Frustrated at attempts to come up with a new one by committee vote, our investment company, Sevin Rosen, asked me to come up with a name that started with C and had multiple syllables. I asked the lead investor, Steve Dow, who was a wine collector, to go into his cellar and pull out all the C’s. There was Caymus, Cakebread and Chalk Hill, along with one I didn’t know: Calera.

“Is it any good?” I asked. “Great pinot noir,” was the reply.

I immediately went to BevMo looking for some, finding a couple of zinfandels and one bottle of 1985 Bien Nacido Vineyard pinot noir in the clearance bin. I have saved it all these years, planning to share it with Jensen someday. After his funeral at a desolate cemetery in Hollister, a small group gathered at a local watering hole called Tres Pinos Inn, where magnums of Calera pinot noir, dating back to 1988, were opened to toast the man.

The Jensen Vineyard wines seem to have stood the test of time really well, as did the 1987 chardonnay, the first vintage he made from his Mt. Harlan estate. When Calera winemaker Mike Waller opened the 1985 I brought, the cork was in great shape and the wine was lively, spicy, complex and feisty, just like Jensen. Seeing the original price tag, Waller exclaimed, “$11.98?”

Best wine investment I ever made. Godspeed, Josh.

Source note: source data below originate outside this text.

# 2-Acyl-sn-glycero-3-phosphoglycerol (N-C16:1) metabolism (SMP0692379)

Organism: Porphyromonas uenonis 60-3
Category: Metabolite Pathway / Metabolic
Propagated by homology from SMP0653539

## Description
The metabolism of 1-Acyl-sn-glycero-3-phosphoethanolamine compounds represents a tightly coordinated sequence of biosynthetic and degradative processes that connect lipid metabolism with central carbon pathways such as glycolysis. The pathway typically begins with the formation of glycerol 3-phosphate, generated through the NADPH-dependent reduction of dihydroxyacetone phosphate (DHAP) by glycerol-3-phosphate dehydrogenase, linking the lipid pathway to glycolytic intermediates. This glycerol 3-phosphate then serves as a foundational scaffold for phospholipid biosynthesis. In the first acylation step, glycerol-3-phosphate acyltransferase transfers an acyl group from a corresponding acyl-CoA (such as lauroyl-, myristoyl-, or palmitoyl-CoA) to the sn-1 position, producing a lysophosphatidic acid (LysoPA) species. A second acyl chain, typically unsaturated, is added at the sn-2 position by 1-acylglycerol-3-phosphate O-acyltransferase, forming a fully acylated phosphatidic acid (PA). This PA is then activated by CDP-diglyceride synthetase using cytidine triphosphate (CTP) to yield CDP-diacylglycerol (CDP-DG), a key intermediate in the biosynthesis of phospholipids. Through the action of phosphatidylserine synthase, L-serine is incorporated to form phosphatidylserine (PS), which is subsequently decarboxylated by phosphatidylserine decarboxylase to produce phosphatidylethanolamine (PE). This PE can then undergo N-acylation of its ethanolamine headgroup, catalyzed by phospholipase A1, which transfers an additional acyl group (often saturated) from an acyl-CoA to form 1-Acyl-sn-glycero-3-phosphoethanolamine (N-acyl-PE). At this point, the N-acyl-PE molecule may function as a membrane-associated signaling or structural lipid. However, it can also be routed back into central metabolism. Glycerophosphoryl diester phosphodiesterase hydrolyzes the compound to yield 1-acyl-sn-glycerol 3-phosphate, ethanolamine, and a proton. The liberated ethanolamine is further catabolized by ethanolamine ammonia-lyase, which converts it into acetaldehyde and ammonia. Acetaldehyde is then oxidized by acetaldehyde dehydrogenase in the presence of NAD⁺ and Coenzyme A to form acetyl-CoA, a core metabolic intermediate that feeds directly into the TCA cycle or glycolysis via the acetyl-CoA.
# Biosynthesis of amino acids - Geobacillus thermodenitrificans
KEGG pathway gtn01230
Organism: Geobacillus thermodenitrificans (Prokaryotes > Bacteria > Bacilli > Geobacillus)
Class: Pathway map

## Valine/isoleucine biosynthesis, pyruvate => valine / 2-oxobutanoate => isoleucine (module M00019, complete in this genome)
1. Pyruvate => (S)-2-Acetolactate. (S)-2-Acetolactate + CO2 <=> 2 Pyruvate (R00226, EC 2.2.1.6). Catalysed by acetolactate synthase I/II/III large subunit: GTNG_0348, GTNG_0651, GTNG_1949, GTNG_2590; acetolactate synthase I/III small subunit: GTNG_2589.
2. (S)-2-Acetolactate <=> 3-Hydroxy-3-methyl-2-oxobutanoic acid (R05071, EC 1.1.1.86). Catalysed by ketol-acid reductoisomerase: GTNG_2588.
3. 3-Hydroxy-3-methyl-2-oxobutanoic acid => (R)-2,3-Dihydroxy-3-methylbutanoate. (R)-2,3-Dihydroxy-3-methylbutanoate + NADP+ <=> 3-Hydroxy-3-methyl-2-oxobutanoic acid + NADPH + H+ (R04440, EC 1.1.1.86). Catalysed by ketol-acid reductoisomerase: GTNG_2588.
Alternative to steps 2-3: (S)-2-Acetolactate => (R)-2,3-Dihydroxy-3-methylbutanoate. (R)-2,3-Dihydroxy-3-methylbutanoate + NADP+ <=> (S)-2-Acetolactate + NADPH + H+ (R04439, EC 1.1.1.86). Catalysed by ketol-acid reductoisomerase: GTNG_2588.
4. (R)-2,3-Dihydroxy-3-methylbutanoate => 3-Methyl-2-oxobutanoic acid. (R)-2,3-Dihydroxy-3-methylbutanoate <=> 3-Methyl-2-oxobutanoic acid + H2O (R04441, EC 4.2.1.9). Catalysed by dihydroxy-acid dehydratase: ilvD (GTNG_1868), GTNG_1931.
5. 3-Methyl-2-oxobutanoic acid <=> L-Valine. L-Valine + 2-Oxoglutarate <=> 3-Methyl-2-oxobutanoic acid + L-Glutamate (R01214, EC 2.6.1.42). Catalysed by branched-chain amino acid aminotransferase: GTNG_2591.
6. New starting compound: 2-Oxobutanoate => (S)-2-Aceto-2-hydroxybutanoate. Pyruvate + 2-Oxobutanoate <=> (S)-2-Aceto-2-hydroxybutanoate + CO2 (R08648, EC 2.2.1.6). Catalysed by acetolactate synthase I/II/III large subunit: GTNG_0348, GTNG_0651, GTNG_1949, GTNG_2590; acetolactate synthase I/III small subunit: GTNG_2589.
7. (S)-2-Aceto-2-hydroxybutanoate <=> (R)-3-Hydroxy-3-methyl-2-oxopentanoate (R05069, EC 1.1.1.86). Catalysed by ketol-acid reductoisomerase: GTNG_2588.
8. (R)-3-Hydroxy-3-methyl-2-oxopentanoate => (R)-2,3-Dihydroxy-3-methylpentanoate. (R)-2,3-Dihydroxy-3-methylpentanoate + NADP+ <=> (R)-3-Hydroxy-3-methyl-2-oxopentanoate + NADPH + H+ (R05068, EC 1.1.1.86). Catalysed by ketol-acid reductoisomerase: GTNG_2588.
9. (R)-2,3-Dihydroxy-3-methylpentanoate => (S)-3-Methyl-2-oxopentanoic acid. (R)-2,3-Dihydroxy-3-methylpentanoate <=> (S)-3-Methyl-2-oxopentanoic acid + H2O (R05070, EC 4.2.1.9). Catalysed by dihydroxy-acid dehydratase: ilvD, GTNG_1931.
10. (S)-3-Methyl-2-oxopentanoic acid <=> L-Isoleucine. L-Isoleucine + 2-Oxoglutarate <=> (S)-3-Methyl-2-oxopentanoic acid + L-Glutamate (R02199, EC 2.6.1.42). Catalysed by branched-chain amino acid aminotransferase: GTNG_2591.
Quinolinate synthase | Dihydroxyacetone phosphate + Iminoaspartate => 2 H2O + Phosphate + Quinolinate | cytosol | 2.5.1.72 | k141_67_67 | -
Nicotinate-nucleotide diphosphorylase (carboxylating) | 2 H+ + 5-Phospho-alpha-D-ribose 1-diphosphate + Quinolinate => CO2 + Nicotinate D-ribonucleotide + Diphosphate | cytosol | 2.4.2.19 | k141_67_65 | -
L-aspartate oxidase | L-Aspartate + Menaquinone 8 => H+ + Iminoaspartate + Menaquinol 8 | cytosol | - | k141_67_66 | -
L-aspartate oxidase | L-Aspartate + Fumarate => H+ + Iminoaspartate + Succinate | cytosol | 1.5.99 | k141_67_66 | -
L-aspartate oxidase | L-Aspartate + O2 => Hydrogen peroxide + H+ + Iminoaspartate | cytosol | 1.4.3.16 | k141_67_66 | -
1-Deoxy-D-xylulose kinase | ATP + 1-deoxy-D-xylulose => ADP + 1-deoxy-D-xylulose 5-phosphate + H+ | cytosol | 2.7.1 | k141_90_62 | -
R01195 | Reduced ferredoxin + H+ + NADP+ => Oxidized ferredoxin + NADPH | cytosol | - | k141_98_73 | -
GDP diphosphokinase | ATP + GDP => AMP + H+ + Guanosine 3',5'-bis(diphosphate) | cytosol | 2.7.6.5 | k141_67_2 or k141_67_36 | -
Guanosine-3',5'-bis(diphosphate) 3'-diphosphatase | H2O + Guanosine 3',5'-bis(diphosphate) => GDP + Diphosphate | cytosol | 3.1.7.2 | k141_67_2 or k141_67_36 | -
Glutathione oxidoreductase | Oxidized glutathione + H+ + NADPH <=> 2 Reduced glutathione + NADP+ | cytosol | 1.8.1.7 | - | -
Glutathione hydralase (periplasmic) | Reduced glutathione + H2O => Cys Gly + L-Glutamate | periplasm | 3.4.19.13 | - | -
GTP cyclohydrolase I | GTP + H2O => 2-Amino-4-hydroxy-6-(erythro-1,2,3-trihydroxypropyl)dihydropteridine triphosphate + Formate + H+ | cytosol | 3.5.4.16 | k141_90_36 | -
Dihydroneopterin triphosphate pyrophosphatase | 2-Amino-4-hydroxy-6-(erythro-1,2,3-trihydroxypropyl)dihydropteridine triphosphate + H2O => Dihydroneopterin monophosphate + H+ + Diphosphate | cytosol | 3.6.1.67 | k141_114_117 or k141_114_16 or k141_42_176 or k141_76_89 | -
Dihydroneopterin monophosphate dephosphorylase | Dihydroneopterin monophosphate + H2O => Dihydroneopterin + Phosphate | cytosol | 3.6.1.- | k141_114_117 or k141_42_176 or k141_76_89 or k141_98_51 | -
Dihydroneopterin aldolase reversible | Dihydroneopterin <=> 6-hydroxymethyl dihydropterin + Glycolaldehyde | cytosol | 4.1.2.25 | k141_90_38 | -
6-hydroxymethyl-dihydropterin pyrophosphokinase | 6-hydroxymethyl dihydropterin + ATP => 6-hydroxymethyl-dihydropterin pyrophosphate + AMP + H+ | cytosol | 2.7.6.3 | k141_90_37 | -
GTP diphosphokinase | ATP + GTP => AMP + Guanosine 3'-diphosphate 5'-triphosphate + H+ | cytosol | 2.7.6.5 | k141_67_2 or k141_67_36 | -
Guanosine 3'-diphosphate 5'-triphosphate 3'-diphosphatase | Guanosine 3'-diphosphate 5'-triphosphate + H2O => GTP + Diphosphate | cytosol | 3.1.7.2 | k141_67_2 | -
Guanosine-5'-triphosphate,3'-diphosphate diphosphatase | Guanosine 3'-diphosphate 5'-triphosphate + H2O => H+ + Phosphate + Guanosine 3',5'-bis(diphosphate) | cytosol | 3.6.1.11, 3.6.1.40 | k141_42_43 or k141_86_40 | -
Hydroxyethylthiazole kinase | 4-Methyl-5-(2-hydroxyethyl)-thiazole + ATP => 4-Methyl-5-(2-phosphoethyl)-thiazole + ADP + H+ | cytosol | 2.7.1.50 | k141_124_81 | -
Hydroxymethylpyrimidine kinase (ATP) | 4-Amino-5-hydroxymethyl-2-methylpyrimidine + ATP => 4-Amino-2-methyl-5-phosphomethylpyrimidine + ADP + H+ | cytosol | 2.7.1.49 | k141_124_78 | -
Lipoyl-adenylate protein ligase | Lipoyl-AMP => AMP + Lipoate (protein bound) | cytosol | - | k141_99_49 | -
L threonine kinase | ATP + L-Threonine => ADP + H+ + L-Threonine O-3-phosphate | cytosol | 2.7.1.177 | k141_114_36 or k141_29_58 | -
NAD diphosphatase | H2O + NAD+ => AMP + 2 H+ + NMN | cytosol | 3.6.1.22, 3.6.1.9 | k141_124_17 or k141_99_54 | -
Nicotinamide-nucleotide adenylyltransferase | ATP + H+ + NMN => NAD+ + Diphosphate | cytosol | 2.7.7.1, 2.7.7.18 | k141_42_53 | -
NAD kinase | ATP + NAD+ => ADP + H+ + NADP+ | cytosol | 2.7.1.23 | k141_42_65 | -
NAD synthase (nh3) | ATP + Deamino-NAD+ + Ammonium => AMP + H+ + NAD+ + Diphosphate | cytosol | 6.3.1.5, 6.3.5.1 | k141_108_11 | -
Nicotinic acid mononucleotide pyrophosphorylase | ATP + H2O + Nicotinate + 5-Phospho-alpha-D-ribose 1-diphosphate => ADP + Nicotinate D-ribonucleotide + Phosphate + Diphosphate | cytosol | 6.3.4.21 | k141_61_8 | -
Naphthoate synthase | O-Succinylbenzoyl-CoA => CoA + 1,4-Dihydroxy-2-naphthoate | cytosol | 4.1.3.36 | - | -
PDBL_3 | Dihydroxyacetone phosphate + L-Glutamine + D-Ribulose 5-phosphate => L-Glutamate + 3 H2O + H+ + Phosphate + Pyridoxal 5'-phosphate | cytosol | - | k141_42_165 and k141_42_166 | -
PDBL_4 | Dihydroxyacetone phosphate + L-Glutamine + Alpha-D-Ribose 5-phosphate => L-Glutamate + 3 H2O + H+ + Phosphate + Pyridoxal 5'-phosphate | cytosol | - | k141_42_165 and k141_42_166 | -
Phosphopantothenoylcysteine decarboxylase | N-((R)-4-Phosphopantothenoyl)-L-cysteine + H+ => CO2 + Pantetheine 4'-phosphate | cytosol | 4.1.1.36 | - | -
Pantetheine-phosphate adenylyltransferase | ATP + H+ + Pantetheine 4'-phosphate => Dephospho-CoA + Diphosphate | cytosol | 2.7.7.3 | k141_42_15 or k141_61_13 | -
Dephospho-CoA kinase | ATP + Dephospho-CoA => ADP + CoA + H+ | cytosol | 2.7.1.24 | k141_42_15 | -
Riboflavin kinase | ATP + Riboflavin C17H20N4O6 => ADP + FMN C17H19N4O9P + H+ | cytosol | 2.7.1.26 | k141_117_20 | -
FMN adenylyltransferase | ATP + FMN C17H19N4O9P + H+ => FAD + Diphosphate | cytosol | 2.7.7.2 | k141_117_20 | -
FMN reductase | FMN C17H19N4O9P + H+ + NADH => Reduced FMN + NAD+ | cytosol | 1.5.1.-, 1.5.1.36, 1.5.1.39, 1.5.1.41, 1.5.1.42 | - | -
MNXR18583 | Reduced FMN + NADH + O2 <=> H+ + Barbiturate + 5,6-Dimethylbenzimidazole + D-Erythrose 4-phosphate + H2O + NAD+ | cytosol | - | - | -
Erythrose 4-phosphate dehydrogenase | D-Erythrose 4-phosphate + H2O + NAD+ <=> 4-Phospho-D-erythronate + 2 H+ + NADH | cytosol | 1.2.1.72 | k141_67_87 | -
Erythronate 4-phosphate (4per) dehydrogenase | 4-Phospho-D-erythronate + NAD+ <=> H+ + NADH + 2-Oxo-3-hydroxy-4-phosphobutanoate | cytosol | 1.1.1.290 | k141_128_22 | -
FMN reductase | FMN C17H19N4O9P + H+ + NADPH => Reduced FMN + NADP+ | cytosol | 1.5.1.-, 1.5.1.38, 1.5.1.39 | - | -
Tyrosine lyase | S-Adenosyl-L-methionine + NADPH + L-Tyrosine => P-Cresol + 5'-Deoxyadenosine + Dehydroglycine + H+ + L-Methionine + NADP+ | cytosol | 4.1.99.19 | k141_42_78 | -
5'-deoxyadenosine nuclosidase | 5'-Deoxyadenosine + H2O => 5'-deoxyribose + Adenine | cytosol | - | k141_76_250 | -
3-methyl-2-oxobutanoate hydroxymethyltransferase | 3-Methyl-2-oxobutanoate + H2O + 5,10-Methylenetetrahydrofolate => 2-Dehydropantoate + 5,6,7,8-Tetrahydrofolate | cytosol | 2.1.2.11 | - | -
2-dehydropantoate 2-reductase | 2-Dehydropantoate + H+ + NADPH => NADP+ + (R)-Pantoate | cytosol | 1.1.1.169 | k141_98_56 or k141_98_57 | -
Pantothenate synthase | Beta-Alanine + ATP + (R)-Pantoate => AMP + H+ + (R)-Pantothenate + Diphosphate | cytosol | 6.3.2.1 | k141_64_102 | -
Pantothenate kinase | ATP + (R)-Pantothenate => D-4'-Phosphopantothenate + ADP + H+ | cytosol | 2.7.1.33 | k141_42_185 | -
Pyridoxine 5-phosphate phosphatase | H2O + Pyridoxine 5'-phosphate => Phosphate + Pyridoxine | cytosol | 3.1.3.74 | k141_72_22 | -
Pyridoxine kinase | ATP + Pyridoxine => ADP + H+ + Pyridoxine 5'-phosphate | cytosol | 2.7.1.35 | k141_108_31 | -
Allantoate <=> (S)-Ureidoglycolate + Urea. Allantoate + H2O <=> (S)-Ureidoglycolate + Urea (R02422, EC 3.5.3.4). Catalysed by allantoicase: ROP_22970, ROP_44360.
Urea <=> HCO3- + Ammonia. Urea + 2 H2O <=> HCO3- + 2 Ammonia (R13420, EC 3.5.1.5). Catalysed by urease subunit alpha: ureC (ROP_57400); urease subunit beta: ureB (ROP_57390); urease subunit gamma: ureA (ROP_57380).
Ammonia <=> L-Glutamine. ATP + L-Glutamate + Ammonia <=> ADP + Orthophosphate + L-Glutamine (R00253, EC 6.3.1.2). Catalysed by glutamine synthetase: glnA (ROP_08840), glnA (ROP_08930), ROP_14190, ROP_25430, ROP_30240, glnN (ROP_36750).
(S)-Allantoin <=> (R)(-)-Allantoin (R03925, EC 5.1.99.3). Catalysed by allantoin racemase: ROP_22930, hyuE (ROP_44320), ROP_56220.
1,3,7-Trimethyluric acid <=> 3,6,8-Trimethylallantoin. 1,3,7-Trimethyluric acid + Oxygen + 2 H2O <=> 3,6,8-Trimethylallantoin + CO2 + Hydrogen peroxide (R07981, EC 1.7.3.3). Catalysed by urate oxidase: ROP_12690, ROP_44290.
Acrylic acid <=> Propenoyl-CoA. Acetyl-CoA + Acrylic acid <=> Acetate + Propenoyl-CoA (R05509, EC 2.8.3.12). Catalysed by glutaconate CoA-transferase, subunit A: catI (ROP_42580), ROP_pROB02-01460; glutaconate CoA-transferase, subunit B: catJ (ROP_42590), ROP_pROB02-01470.
Acrylic acid <=> Acrylamide. Acrylic acid + Ammonia <=> Acrylamide + H2O (R05551, EC 3.5.1.4). Catalysed by amidase: ROP_09580, ROP_32890, ROP_37880, ROP_38890, ROP_43220, ROP_48950, ROP_60870.
3'-Phosphoadenylyl sulfate <=> Adenylyl sulfate. 3'-Phosphoadenylyl sulfate + H2O <=> Adenylyl sulfate + Orthophosphate (R00508, EC 3.1.3.7). Catalysed by 3'(2'), 5'-bisphosphate nucleotidase: cysQ (ROP_12220); bifunctional oligoribonuclease and PAP phosphatase NrnA: ROP_66860.
Sulfite <=> Sulfate. Sulfite + Oxygen + H2O <=> Sulfate + Hydrogen peroxide (R00533, EC 1.8.3.1). Catalysed by sulfite oxidase: ROP_00420.
O-Succinyl-L-homoserine + Hydrogen sulfide <=> L-Homocysteine + Succinate (R01288, EC 2.5.1.48, 2.5.1.-). Catalysed by cystathionine gamma-synthase: metB (ROP_59060); O-succinylhomoserine sulfhydrylase: metZ (ROP_19520).
3-Oxoadipate <=> 2-Maleylacetate. 3-Oxoadipate + NAD+ <=> 2-Maleylacetate + NADH + H+ (R02988, EC 1.3.1.32). Catalysed by maleylacetate reductase: macA (ROP_42960).
3-Oxoadipate <=> 2-Maleylacetate. 3-Oxoadipate + NADP+ <=> 2-Maleylacetate + NADPH + H+ (R02989, EC 1.3.1.32). Catalysed by maleylacetate reductase: macA.
Methanethiol <=> Dimethyl sulfide. S-Adenosyl-L-methionine + Methanethiol <=> S-Adenosyl-L-homocysteine + Dimethyl sulfide (R11546, EC 2.1.1.334). Catalysed by methanethiol S-methyltransferase: ROP_13470.
A KEGG organism pathway
Organism: Bacillus amyloliquefaciens IT-45 (Prokaryotes > Bacteria > Bacilli > Bacillus)

Reactions:
- D-Glucose 1-phosphate => UDP-glucose. UTP + D-Glucose 1-phosphate <=> Diphosphate + UDP-glucose (R00289, EC 2.7.7.9). Catalysed by UTP--glucose-1-phosphate uridylyltransferase: KSO_002660, KSO_010210.
- UDP-glucose => Amylose. UDP-glucose + Amylose <=> UDP + Amylose (R00292, EC 2.4.1.11). Catalysed by glycogen synthase: KSO_000320.
- D-Glucose 1-phosphate <=> D-Glucose 6-phosphate (R08639, EC 5.4.2.2). Catalysed by phosphoglucomutase: KSO_015090.
- D-Glucose 1-phosphate => CDP-glucose. CTP + D-Glucose 1-phosphate <=> Diphosphate + CDP-glucose (R00956, EC 2.7.7.33). Catalysed by glucose-1-phosphate cytidylyltransferase: KSO_016065.
- D-Glucose => D-Glucose 6-phosphate. ATP + D-Glucose <=> ADP + D-Glucose 6-phosphate (R00299, EC 2.7.1.2). Catalysed by glucokinase: KSO_007795.
- D-Glucose 6-phosphate <=> D-Fructose 6-phosphate (R00771, EC 5.3.1.9). Catalysed by glucose-6-phosphate isomerase: pgi (KSO_004950).
- alpha,alpha'-Trehalose 6-phosphate => D-Glucose + D-Glucose 6-phosphate. H2O + alpha,alpha'-Trehalose 6-phosphate <=> D-Glucose + D-Glucose 6-phosphate (R00837, EC 3.2.1.122, 3.2.1.93). Catalysed by trehalose-6-phosphate hydrolase: KSO_015815; maltose-6'-phosphate glucosidase: KSO_015630.
- alpha,alpha-Trehalose => alpha,alpha'-Trehalose 6-phosphate. alpha,alpha-Trehalose + Protein N(pi)-phospho-L-histidine <=> alpha,alpha'-Trehalose 6-phosphate + Protein histidine (R02780, EC 2.7.1.201). Catalysed by sugar PTS system EIIA component: KSO_009230; trehalose PTS system EIIBC or EIIBCA component: KSO_015820.
- Cellobiose => 6-Phospho-beta-D-glucosyl-(1,4)-D-glucose. Protein N(pi)-phospho-L-histidine + Cellobiose <=> Protein histidine + 6-Phospho-beta-D-glucosyl-(1,4)-D-glucose (R11172, EC 2.7.1.205). Catalysed by cellobiose PTS system EIIA component: KSO_001155, KSO_001215; cellobiose PTS system EIIB component: KSO_001160, KSO_001205; cellobiose PTS system EIIC component: KSO_001275, KSO_001150, KSO_001210.
- 6-Phospho-beta-D-glucosyl-(1,4)-D-glucose => D-Glucose 6-phosphate + D-Glucose. 6-Phospho-beta-D-glucosyl-(1,4)-D-glucose + H2O <=> D-Glucose + D-Glucose 6-phosphate (R00839, EC 3.2.1.86). Catalysed by 6-phospho-beta-glucosidase: KSO_001220; 6-phospho-beta-glucosidase: KSO_001145, KSO_009665.
- Cellulose => Cellodextrin. Cellulose + H2O <=> Cellulose + Cellodextrin (R11307, EC 3.2.1.4). Catalysed by endoglucanase: KSO_010315.
- Cellodextrin <=> Cellobiose (R11308, EC 3.2.1.4). Catalysed by endoglucanase: KSO_010315.
- Starch <=> Dextrin + Maltose (R02112, EC 3.2.1.1). Catalysed by alpha-amylase: KSO_018020.
- Maltose => D-Glucose. Maltose + H2O <=> 2 D-Glucose (R00028, EC 3.2.1.20). Catalysed by alpha-glucosidase: KSO_004990.
- Maltose => Maltose 6'-phosphate. Protein N(pi)-phospho-L-histidine + Maltose <=> Protein histidine + Maltose 6'-phosphate (R04111, EC 2.7.1.208). Catalysed by alpha-glucoside PTS system EIICB component: KSO_015620; sugar PTS system EIIA component: KSO_009230.
- Maltose 6'-phosphate => D-Glucose + D-Glucose 6-phosphate. H2O + Maltose 6'-phosphate <=> D-Glucose + D-Glucose 6-phosphate (R00838, EC 3.2.1.122). Catalysed by maltose-6'-phosphate glucosidase: KSO_015630.
- Dextrin => D-Glucose. Dextrin + H2O <=> D-Glucose + Dextrin (R01791, EC 3.2.1.10). Catalysed by oligo-1,6-glucosidase: KSO_018110.
- Maltodextrin => Maltose. Maltodextrin + H2O <=> Maltose (R11262, EC 3.2.1.1). Catalysed by alpha-amylase: KSO_018020.
- Sucrose => D-Glucose + D-Fructose. Sucrose + H2O <=> D-Fructose + D-Glucose (R00801, EC 3.2.1.10, 3.2.1.20, 3.2.1.26). Catalysed by oligo-1,6-glucosidase: KSO_018110; alpha-glucosidase: KSO_004990; beta-fructofuranosidase: KSO_001445, KSO_003195.
- D-Fructose => D-Fructose 6-phosphate. ATP + D-Fructose <=> ADP + D-Fructose 6-phosphate (R00760, EC 2.7.1.4). Catalysed by fructokinase: KSO_001140, KSO_016490.
- Sucrose => Sucrose 6-phosphate. Sucrose + Protein N(pi)-phospho-L-histidine <=> Sucrose 6-phosphate + Protein histidine (R00811, EC 2.7.1.211). Catalysed by sucrose PTS system EIIBCA or EIIBC component: KSO_001440, KSO_018535.
- Sucrose 6-phosphate => D-Fructose + D-Glucose 6-phosphate. Sucrose 6-phosphate + H2O <=> D-Fructose + D-Glucose 6-phosphate (R03921, EC 3.2.1.26). Catalysed by beta-fructofuranosidase: KSO_001445, KSO_003195.
- Isomaltose => D-Glucose. Isomaltose + H2O <=> alpha-D-Glucose + D-Glucose (R01718, EC 3.2.1.10). Catalysed by oligo-1,6-glucosidase: KSO_018110.
- Sucrose => Levan + D-Glucose. D-Glucose + Levan <=> Sucrose + Levan (R05140, EC 2.4.1.10). Catalysed by levansucrase: KSO_000250.
- Levan <=> Levanbiose (R11311, EC 3.2.1.65). Catalysed by levanase: KSO_000245.

Compounds on the map:
UDP-glucose; D-Glucose; D-Fructose 6-phosphate; Sucrose; D-Glucose 6-phosphate; D-Fructose; D-Glucose 1-phosphate; Cellobiose; Maltose; Isomaltose; Starch; Dextran; GDP-glucose; ADP-glucose; CDP-glucose; beta-D-Glucose 1-phosphate; alpha,alpha'-Trehalose 6-phosphate; Amylose; Dextrin; Cellulose; beta-D-Glucoside; 1,3-beta-D-Glucan; Cyclomaltodextrin; alpha,alpha-Trehalose; alpha-D-Glucose 1,6-bisphosphate; Levanbiose; Cellodextrin; Maltodextrin; Sucrose 6'-phosphate; Maltose 6'-phosphate; (2,1-beta-D-Fructosyl)n; 6-Phospho-beta-D-glucosyl-(1,4)-D-glucose; 3-Ketosucrose; Levan; 1-alpha-D-[(1->4)-alpha-D-Glucosyl](n-1)-alpha-D-glucopyranoside; Sucrose 6-phosphate; alpha-Maltose 1-phosphate

This pathway is Starch and sucrose metabolism - Bacillus amyloliquefaciens IT-45.
KEGG pathway bami00500
Class: Metabolism > Carbohydrate metabolism

Related pathways:
- Glycolysis / Gluconeogenesis; Amino sugar and nucleotide sugar metabolism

Speaking of legends, if you haven’t watched the “Wine With Bill” podcast interview with winemaker Jeffrey Patterson on YouTube, he shared a fun story that ties in nicely with the current royal obsession over the Queen’s Jubilee.  When Megan and Harry were planning their wedding, they decided to serve one Old World and one New World wine. Apparently, they chose Mount Eden as the latter because their London-based importer suddenly put in a 10-case order for the 2014 Domaine Eden pinot noir. Patterson says the to delivery address didn’t even raise eyebrows, as it was certainly not Windsor castle.